The FCC themselves don't believe the 100ms, and the price nobody in the industry thinks will be affordable since they haven't released any info about their user antenna.
If I recall the FCC filing correctly, the constellation was intended to always have a sat >50deg above horizon.
Here's a version with roughly 25 degrees (as per FCC filings) https://i.imgur.com/poj8cae.png
Here's a version with roughly 60 degrees (as per what the author claims to have done) https://i.imgur.com/TfNoqwt.png
Code is included in screenshots, and you can do this yourself in chrome, ctrl-shift-c to open dev tools, navigate to the area in the code I have open, and modify it. Please check my work.

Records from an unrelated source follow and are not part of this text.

Drug: Azidocillin sodium salt
KEGG drug D07484
Also called: InfectoBicillin H-Tabletten (TN); Longatren (TN)

Properties:
Formula: C16H16N5O4S. Na
Exact mass: 397.0821
Mol weight: 397.39

Efficacy:
Antibacterial, Cell wall biosynthesis inhibitor

Targets:
penicillin binding protein

Pathways of the targets:
Peptidoglycan biosynthesis (ko00550)

Interactions:
Drug interaction

Class:
Antibacterial
DG01710  beta-Lactam antibiotic
DG01713  Penicillin skeleton group
DG01480  Penicillin
DG01778  beta-Lactamase sensitive penicillin

Classification:
Anatomical Therapeutic Chemical (ATC) classification > J ANTIINFECTIVES FOR SYSTEMIC USE > J01 ANTIBACTERIALS FOR SYSTEMIC USE > J01C BETA-LACTAM ANTIBACTERIALS, PENICILLINS > J01CE Beta-lactamase sensitive penicillins > J01CE04 Azidocillin
Drug groups > Antibacterial > DG01710  beta-Lactam antibiotic > DG01713  Penicillin skeleton group > DG01480  Penicillin > DG00537  Azidocillin
Drug groups > Antibacterial > DG01778  beta-Lactamase sensitive penicillin > DG00537  Azidocillin
Antimicrobials > Antibacterials > Cell wall biosynthesis inhibitor, beta-lactam > beta-Lactamase sensitive penicillin

Comment:
ATC code: J01CE04
Chemical structure group: DG00537

Cross-references:
CAS: 35334-12-4
PubChem: 51091809
LigandBox: D07484
J-GLOBAL: J260.590B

Edit: And here's an explanation of why my circles are also estimates/not quite right: https://i.imgur.com/XtADkmh.png
Doesn't include coverage yet but I do plan to add that with some kind of heatmap. I think these static circles in the OP are a bit deceptive in indicating 'coverage' as these satellites are constantly moving.
Photos here of a starlink ground station with three small devices that are quite possibly the end-user equipment.
To be pedantic the radomes are only a couple of thousand dollars each, it's what's inside them that's expensive. Spherical radomes up to a couple of meters in size are kind of a commodity item. The Cobham-manufactured, agile, ku-band tracking dish antennas with Rx+Tx RF chains are expensive.
The small white things not in radomes shown in the picture are possibly beta test CPEs.
TL;DR User terminals are RF phased array antennas. Ka-band and Ku-band, plus E-band for ground stations. v1 has no cross satellite links. Plans for v2 include laser cross links.
Interesting, the picture on reddit above--those don't look like phased arrays to me.
There is already some polar coverage from the Iridium network, which uses orbits with higher inclination.
They orbit near them but somehow none go over the south or north poles?
edit: more answers at https://news.ycombinator.com/item?id=23556843
Seeing them move will make it clearer.
Here’s an awesome visual explanation with a ton of other cool info:
Also, nobody wants a figure-8 demolition derby in space...
Added: Because the satellites spend more time at the northern and southern extremes they get denser coverage there. That is likely why they are initially offering coverage near the US/Canada border.
Additionally, the starlink satellites perform active collision avoidance.
Is that currently true, or a planned feature in the future? IIRC the whole Aeolus kerfluffle happened because someone wasn't paying attention to their pager.